What is the future of the global App Economy? The average person already spends hours each day on mobile applications, connecting with friends and relatives, watching news and entertainment, playing games, and doing daily tasks such as shopping and banking. People will use apps to interact with their cars, to connect with their health care. Artificial intelligence, low latency and high bandwidth 5G connections, virtual/mixed reality, intensive data processing and on-device machine learning will give rise to entire new categories of mobile applications. Individuals and businesses will become ever-more dependent on mobile apps for their daily lives.
Australia is a key player in the evolving global App Economy. Australian-based app developers with a strong global presence include Sydneybased Canva, the online design and visual communication platform with more than 130 million monthly users across 190 countries. In 2022, Tasmania-based Savage Interactive won an Apple Design Award for its art app Procreate, and Melbourne-based Studio Drydock won for its game Wylde Flowers. Gold Coast-based Desygner, known for its graphic design apps and brand management software, has more than 20 million users worldwide. And Melbourne-based fintech app Afterpay, acquired by Block, the parent company of Square, in January 2022, is still hiring extensively in Australia, based on its job postings.
Looking forward, the Australian App Economy is a potent source of future jobs, since developing, updating, maintaining and securing mobile apps is becoming even more important. None of these jobs existed 15 years ago, when Apple first opened the App Store on July 10, 2008, in the middle of the global financial crisis. Android Market (which later became Google Play) was announced by Google shortly after. These app stores created a new route through which software developers could write programs for smartphones. These mobile applications —called “apps” — could then be distributed to the rapidly growing number of smartphone users around the world.
The jobs generated by the app stores became an important part of the recovery from the financial crisis of 2008-2009, the subsequent economic expansion and the response to the pandemic. More than that, app development and the app stores became a key route by which young people can develop tech skills and became an integral part of the global digital economy.

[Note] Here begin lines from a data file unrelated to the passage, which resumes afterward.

One subsystem of 1150773.3 (emmamglass/PATHGENN), a genome-scale metabolic model of Streptococcus pyogenes JRS4: 4 reactions and 3 genes.
The model file names no subsystems; reactions are grouped by the subsystem or pathway that their identifiers have in BiGG, VMH, KEGG or MetaCyc.

1. scyllo-inositol:NADP+ oxidoreductase, EC 1.1.1.-, 1.1.1.371
   scyllo-Inositol + NADP <-> 2-Inosose + NADPH + H+  (cytosol)
   Genes: spa:M6_Spy0384

2. 1D-myo-Inositol 1-phosphate phosphohydrolase, EC 3.1.3.25
   Inositol 1-phosphate + H2O -> L-Inositol + Phosphate  (cytosol)
   Genes: spm:spyM18_1196

3. 1D-myo-Inositol 4-phosphate phosphohydrolase, EC 3.1.3.25
   Inositol 4-phosphate + H2O -> Phosphate + L-Inositol  (cytosol)
   Genes: spm:spyM18_1196

4. D-Chiro-Inositol:Nad+ Oxidoreductase, EC 1.1.1.18, 1.1.1.369
   (+)-chiro-inositol + NAD <-> (2R,3R,4S,5S,6R)-2,3,4,5,6-pentahydroxycyclohexanone + NADH + H+  (cytosol)
   Genes: amyy:YIM_10550

Genes: spa:M6_Spy0384, spm:spyM18_1196, amyy:YIM_10550

Subsystem: Inositol phosphate metabolism
One subsystem of AGORA2 Stenotrophomonas maltophilia K279a, a genome-scale metabolic model of Stenotrophomonas maltophilia K279a, version 2.01: 11 reactions and 16 genes.

reaction | equation | compartment | EC | gene rule | PMID
D-Glutamate hydro-lyase (cyclizing) | D-Glutamate <-> 5-Oxo-D-proline + H2O | cytosol | - | WP_024956386.1 or SMLT_RS14750 | -
glutamate racemase | D-Glutamate <-> L-glutamate | cytosol | 5.1.1.3 | WP_012481302.1 or SMLT_RS19405 | -
L-Alanine Transaminase | 2-Oxoglutarate + L-alanine <-> L-glutamate + Pyruvate | cytosol | 2.6.1.2 | 522373.3.3733.peg | -
ATP:L-glutamate 1-phosphotransferase | ATP + L-glutamate + H+ <-> ADP + L-Glutamyl 1-phosphate | cytosol | - | SMLT_RS18095 or WP_012481128.1 | -
Glutamine Synthetase | ATP + L-glutamate + Ammonium -> ADP + L-glutamine + H+ + phosphate | cytosol | 6.3.1.2 | 522373.3.140_18.peg | -
L-Glutamate:NADP+ oxidoreductase (transaminating) | 2 L-glutamate + NADP+ <-> 2-Oxoglutarate + L-glutamine + H+ + NADPH | cytosol | 1.4.1.13 | SMLT_RS00480 and SMLT_RS00485 | -
glutamate synthase (NADH2) | 2-Oxoglutarate + L-glutamine + H+ + NADH -> 2 L-glutamate + NAD+ | cytosol | 1.4.1.13 | 522373.3.1619_1.peg or 522373.3.96_2.peg or 522373.3.97_1.peg | -
Glutamate Decarboxylase | L-glutamate + H+ -> 4-Aminobutanoate + CO2 | cytosol | 4.1.1.15 | WP_005411370.1 | -
glutamate dehydrogenase (NAD) | L-glutamate + H2O + NAD+ -> 2-Oxoglutarate + H+ + NADH + Ammonium | cytosol | 1.4.1.4 | 522373.3.2963_7.peg | -
1-pyrroline-5-carboxylate dehydrogenase | 1-Pyrroline-5-carboxylate + 2 H2O + NAD+ -> L-glutamate + H+ + NADH | cytosol | 1.5.1.12 | SMLT_RS02055 | -
1-pyrroline-5-carboxylate dehydrogenase | L-Glutamate 5-semialdehyde + H2O + NAD+ -> L-glutamate + 2 H+ + NADH | cytosol | 1.5.1.12 | SMLT_RS02055 | -

Genes: 522373.3.3733.peg, SMLT_RS18095, WP_012481128.1, 522373.3.140_18.peg, WP_005411370.1, 522373.3.2963_7.peg, WP_024956386.1, SMLT_RS14750, SMLT_RS00480, SMLT_RS00485, WP_012481302.1, SMLT_RS19405, 522373.3.1619_1.peg, 522373.3.96_2.peg, 522373.3.97_1.peg, SMLT_RS02055

Subsystem: Glutamate metabolism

In this paper we estimate 182,000 App Economy jobs for Australia, as of August 2023, and compare it to previous PPI estimates. We estimate the size of the iOS and Android ecosystems. We compare Australia’s App Intensity with other industrialized countries, where App Intensity is defined as the number of App Economy jobs as a share of total employment. Finally, we also give some examples of App Economy jobs, with special attention to export-oriented jobs.